Taken together, these results reveal that LMCD1 contributes to the vascular response to AngII. LMCD1 upregulation occurs via AT1-R activation and Gq/11 protein coupling. Calcium signal-induced p38 MAPK activation is the key regulatory mechanism in the upregulation of LMCD1 (Figure 9). Other mechanisms may also act through increased LMCD1 expression, as supported by the literature. Additionally, the elevated expression of LMCD1 enhanced the cell proliferation and migration in VSMCs in in vitro experiments. Our in vitro data suggest that LMCD1 could be a promising pharmacological target in cardiovascular dysfunctions associated with AT1-R overactivation; however, the in vivo relevance of our findings warrants further investigation.

Author Contributions

J.B.G., K.B.K., S.B., S.H., A.D. and A.B. performed the measurements and processed the data. G.T., A.D.T., P.V., L.H. and A.B. conceptualized the work. All authors have read and agreed to the published version of the manuscript.

Funding

This work was supported by the Hungarian National Research, Development, and Innovation Fund (NKFI K139231 and K134357). This work was also supported by the Semmelweis University STIA-OTKA grant.
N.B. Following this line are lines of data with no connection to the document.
Ortholog: glutathione amide reductase
KEGG ortholog K23076
Symbol: garB
EC: 1.8.1.16

[Functional classification]
KEGG Orthology (KO) > Not Included in Pathway or Brite > Unclassified: metabolism > Enzymes with EC numbers
Enzymes > 1. Oxidoreductases > 1.8  Acting on a sulfur group of donors > 1.8.1  With NAD+ or NADP+ as acceptor > 1.8.1.16  glutathione amide reductase

[Cross-references]
COG: COG1249

[References]
Vergauwen B et al. Characterization of glutathione amide reductase from Chromatium gracile. Identification of a novel thiol peroxidase (Prx/Grx) fueled by glutathione amide  redox cycling. J Biol Chem 276:20890-7 (2001) doi:10.1074/jbc.M102026200
Pathway figure: In the absence of Wnt stimulation, the APC (adenomatous polyposis coli) forms a trimeric complex, known as the “destruction complex,” with glycogen synthase kinase-3B (GSK) and Axin
Paper: Liver Stem Cells and Molecular Signaling Pathways in Hepatocellular Carcinoma. Krit Kitisin, et al. Gastrointest Cancer Res. 2007 Jul-Aug;1(4 Suppl 2):S13-S21. PMC2666844, Figure 3
Automatic matches of the figure's words to Homo sapiens gene names (unchecked): MT-CO2, APC, AXIN1, AXIN2, CTNNB1

Caption: In the absence of Wnt stimulation, the APC (adenomatous polyposis coli) forms a trimeric complex, known as the “destruction complex,” with glycogen synthase kinase-3β (GSK) and Axin. This complex then interacts with β-catenin and degrades by the ubiquitin-proteasome pathway. When Wnt ligands bind to the seven-transmembrane receptor, the cytoplasmic protein Dishevelled (Dsh) is recruited to the membrane and binds to Axin1 and Axin2. The mechanism of Dsh-mediated inhibition of Axin is not well understood, but it has been suggested that Dsh might disrupt the destruction complex. Inhibition of Axin results in accumulation of β-catenin, which subsequently translocates into the nucleus. β-catenin interacts with LEF/TCF (lymphocyte enhancer factor/T cell factor) proteins and serves as a coactivator of LEF/TCFs to stimulate transcription of Wnt target gene. Grouch protein (Gro) acts as corepressor of LEF/TCFs and normally binds to LEF/TCFs in the absence of β-catenin. New therapeutic treatments aimed at this pathway include monoclonal antibodies, cyclooxygenase (COX)-2 inhibitors, and several small molecules.
Reaction: [(1->4)-beta-D-glucosyl](n) (MNXM1088770) + phosphate (MNXM9) = [(1->4)-beta-D-glucosyl](n-1) (MNXM1088772) + alpha-D-glucose 1-phosphate (MNXM1364214)
Not balanced or not checked.

The same reaction in each source database:
- Rhea: [(1->4)-beta-D-glucosyl](n) + phosphate = [(1->4)-beta-D-glucosyl](n-1) + alpha-D-glucose 1-phosphate

Names: cellodextrin phosphorylase
EC numbers: 2.4.1.49 (cellodextrin phosphorylase)
Source identifiers: Rhea 23024
MetaNetX MNXR166251
Carbofuran
Homo sapiens, Comparative Toxicogenomics Database, MeSH D002235

Carbofuran binds to protein:
- MTNR1A, MTNR1B (PMID 28027439)
- ALB (PMID 27657490)

Carbofuran results in decreased activity of protein:
- ACHE (PMID 23611293)
- BCHE (PMID 17364237)

Carbofuran results in increased activity of protein:
- CYP2B6, CYP3A4 (PMID 22310298)

Carbofuran results in increased expression of mRNA:
- CYP2B6, CYP3A4 (PMID 22310298)

Interactions in context:
- A4GALT gene SNP affects the susceptibility to Carbofuran (PMID 22919386)
- CDK7 gene SNP affects the susceptibility to Carbofuran (PMID 22102698)
- CYP1A2 protein results in increased hydroxylation of Carbofuran (PMID 15560889)
- CYP2C19 protein results in increased hydroxylation of Carbofuran (PMID 15560889)
- Carbofuran promotes the reaction [CYP3A4 protein affects the metabolism of Testosterone] (PMID 15560889)
- Chlorpyrifos inhibits the reaction [CYP3A4 protein results in increased hydroxylation of Carbofuran] (PMID 15560889)
- CYP3A4 protein results in increased chemical synthesis of Carbofuran (PMID 24016712)
- CYP3A4 protein results in increased hydroxylation of Carbofuran (PMID 15560889)
- [CYP3A4 protein results in increased metabolism of benfuracarb] which results in increased chemical synthesis of Carbofuran (PMID 24016712)
- Ketoconazole inhibits the reaction [CYP3A4 protein results in increased hydroxylation of Carbofuran] (PMID 15560889)
- LDLR gene SNP affects the susceptibility to Carbofuran (PMID 22919386)
- Carbofuran inhibits the reaction [Melatonin binds to MTNR1A protein] (PMID 28027439)
- Carbofuran inhibits the reaction [Melatonin binds to MTNR1B protein] (PMID 28027439)
- Guanosine Triphosphate inhibits the reaction [Carbofuran inhibits the reaction [Melatonin binds to MTNR1B protein]] (PMID 28027439)
- Carbofuran results in decreased stability of and results in increased degradation of and results in increased mutagenesis of MYC gene (PMID 22445671)
- Carbofuran results in decreased stability of and results in increased degradation of and results in increased mutagenesis of TP53 gene (PMID 22445671)

Effects on cell and tissue processes:
- Carbofuran results in decreased head development, in Head (PMID 19900697)
- Carbofuran results in increased negative regulation of flagellated sperm motility, in Spermatozoa (PMID 8847449)
- Carbofuran results in increased negative regulation of G2/M transition of mitotic cell cycle, in Endothelium (PMID 33629750)
- Carbofuran results in increased positive regulation of apoptotic process, in Endothelium (PMID 33629750)
- Carbofuran results in decreased positive regulation of cell population proliferation, in Endothelium (PMID 33629750)
- Carbofuran results in increased positive regulation of mitochondrial membrane potential, in Endothelium (PMID 33629750)
- Carbofuran results in increased positive regulation of reactive oxygen species biosynthetic process, in Endothelium (PMID 33629750)
- Carbofuran results in increased post-translational protein modification, in Serum (PMID 27657490)
- Carbofuran affects regulation of mitochondrial membrane potential, in Liver, Cell Line, Mitochondria (PMID 37046073)
- Carbofuran affects regulation of response to G2 DNA damage checkpoint signaling, in Endothelium (PMID 33629750)
MNXR181702: aldehyde dehydrogenase [NAD(P)+]

Reaction: NADH + (5Z,8Z,11Z,14Z)-eicosatetraenoate = Palustradienal + NAD(+) + H2O
Not balanced or not checked.
Compounds:
- NADH (MNXM10; chebi:57945), C21H27N7O14P2, charge -2, SMILES NC(=O)C1=CN([C@@H]2O[C@H](COP(=O)([O-])OP(=O)([O-])OC[C@H]3O[C@@H](N4C=NC5=C4N=CN=C5N)[C@H](O)[C@@H]3O)[C@@H](O)[C@H]2O)C=CC1
- (5Z,8Z,11Z,14Z)-eicosatetraenoate (MNXM1107770; chebi:32395), C20H31O2, charge -1, SMILES CCCCC/C=C\C/C=C\C/C=C\C/C=C\CCCC(=O)[O-]
- Palustradienal (MNXM7620; chebi:81595), C20H30O, charge 0, SMILES CC(C)C1=CC2=C(CC1)[C@@]1(C)CCC[C@@](C)(C=O)[C@@H]1CC2
- NAD(+) (MNXM8; chebi:57540), C21H26N7O14P2, charge -1, SMILES NC(=O)C1=CC=C[N+]([C@@H]2O[C@H](COP(=O)([O-])OP(=O)([O-])OC[C@H]3O[C@@H](N4C=NC5=C4N=CN=C5N)[C@H](O)[C@@H]3O)[C@@H](O)[C@H]2O)=C1
- H2O (WATER; mnx:WATER), H2O, charge 0, SMILES [H]O[H]
EC numbers: 1.2.1.5 (aldehyde dehydrogenase [NAD(P)(+)])

The same reaction in each source database:
- ModelSEED rxn36384 (aldehyde dehydrogenase [NAD(P)+]; ALDEHYDE-DEHYDROGENASE-NADORNOP+-RXN.c.metaexp.ARACHIDONIC_ACID_CPD-8716_NAD_NADH; ALDH; aldehyde:NAD(P)+ oxidoreductase): H2O + NAD + Palustradienal = NADH + Arachidonate
Paraoxon
Aedes aegypti, Comparative Toxicogenomics Database, MeSH D010261

Interactions in context:
- ACHE protein mutant form results in decreased susceptibility to Paraoxon (PMID 9371089)
KM in Phaseolus vulgaris: Km-value for amylopectin is 2.4 mg/ml, KM-value for glycogen is 8.7 mg/ml [Senoura 2007]; 0.22 mM for ADP-glucose (pH 8.0, 30°C, at 10 mg/ml amylopectin) [Senoura 2007]; 0.32 mM for ADP-glucose (pH 8.0, 30°C,at 10 mg/ml glycogen) [Senoura 2007]
kcat in Phaseolus vulgaris: 235 s-1 for amylopectin (pH 8.0, 30°C) [Senoura 2007]; 235 s-1 for ADP-glucose (pH 8.0, 30°C, at 10 mg/ml amylopectin) [Senoura 2007]; 333 s-1 for ADP-glucose (pH 8.0, 30°C, at 10 mg/ml glycogen) [Senoura 2007]; 412 s-1 for glycogen (pH 8.0, 30°C) [Senoura 2007]
Source tissue in Phaseolus vulgaris: leaf (transcripts for PvSSI and PvSSII-1) [Senoura 2004]; seed (transcripts for PvSSI and PvSSII-1 accumulate in developing seeds in the early stage) [Senoura 2004]; leaf [Senoura 2007]
pH optimum in Phaseolus vulgaris: 8.5 [Senoura 2007]
pH stability in Phaseolus vulgaris: 6.5-10 (stable) [Senoura 2007]
Thermal stability in Phaseolus vulgaris: 45 °C (stable below) [Senoura 2007]
Cloning in Phaseolus vulgaris: expression of PvSSI and PvSSII-1 in Escherichia coli [Senoura 2004]; three recombinant proteins are constructed: putative mature recombinant SSIII (rPvSSII), recombinant kidney bean SSIII N-domain (rPvSSIII-N), and recombinant kidney bean SSIII C-domain (rPvSSIII-C) [Senoura 2007]
Natural substrates and products in Glycine max: ADP-alpha-D-glucose + [(1->4)-alpha-D-glucosyl]n -> ADP + [(1->4)-alpha-D-glucosyl]n+1 [Mishra 2017]
Substrates and products in Glycine max: ADP-glucose + alpha-1,4-polyglucan -> ADP + alpha-1,4-polyglucan (citrate independent enzyme requires a glucan primer e.g. rabbit liver glycogen) [Miyamoto 1989]; ADP-glucose + alpha-1,4-polyglucan -> ADP + alpha-1,4-polyglucan (glucosyl acceptor: oyster glycogen) [Miyamoto 1989]; ADP-glucose + alpha-1,4-polyglucan -> ADP + alpha-1,4-polyglucan (glucosyl acceptor: starch) [Miyamoto 1989, Miyamoto 1987]; ADP-glucose + alpha-1,4-polyglucan -> ADP + alpha-1,4-polyglucan (glucosyl acceptor: amylopectin) [Miyamoto 1989]
Metals and ions in Glycine max: K+ (slight activation) [Miyamoto 1989]; Mg2+ (slight activation) [Miyamoto 1989]
Inhibitors (-) in Glycine max: ADP (0.1 mM, 26% inhibition) [Miyamoto 1989]; ATP (0.1 mM, 22% inhibition) [Miyamoto 1989]; Cu2+ (significant inhibition) [Miyamoto 1989]
Localisation in Glycine max: starch grain [Miyamoto 1989, Miyamoto 1987]
Source tissue in Glycine max: cell suspension culture [Miyamoto 1987]
pH optimum in Glycine max: 8.5 [Miyamoto 1989]
pH range in Glycine max: 6-9 [Miyamoto 1989]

Institutional Review Board Statement

Not applicable.

Informed Consent Statement

Not applicable.

Data Availability Statement

The datasets generated during the current study are available from the corresponding authors upon reasonable request. Microarray data have been deposited in the ArrayExpress database at EMBL-EBI www.ebi.ac.uk/arrayexpress under accession number E-MTAB-14626 (www.ebi.ac.uk/biostudies/arrayexpress/studies/E-MTAB-14626) (accessed on 15 November 2024).

Acknowledgments

The excellent technical assistance of Eszter Halász is greatly appreciated.

Conflicts of Interest

The authors declare that they have no conflicts of interest.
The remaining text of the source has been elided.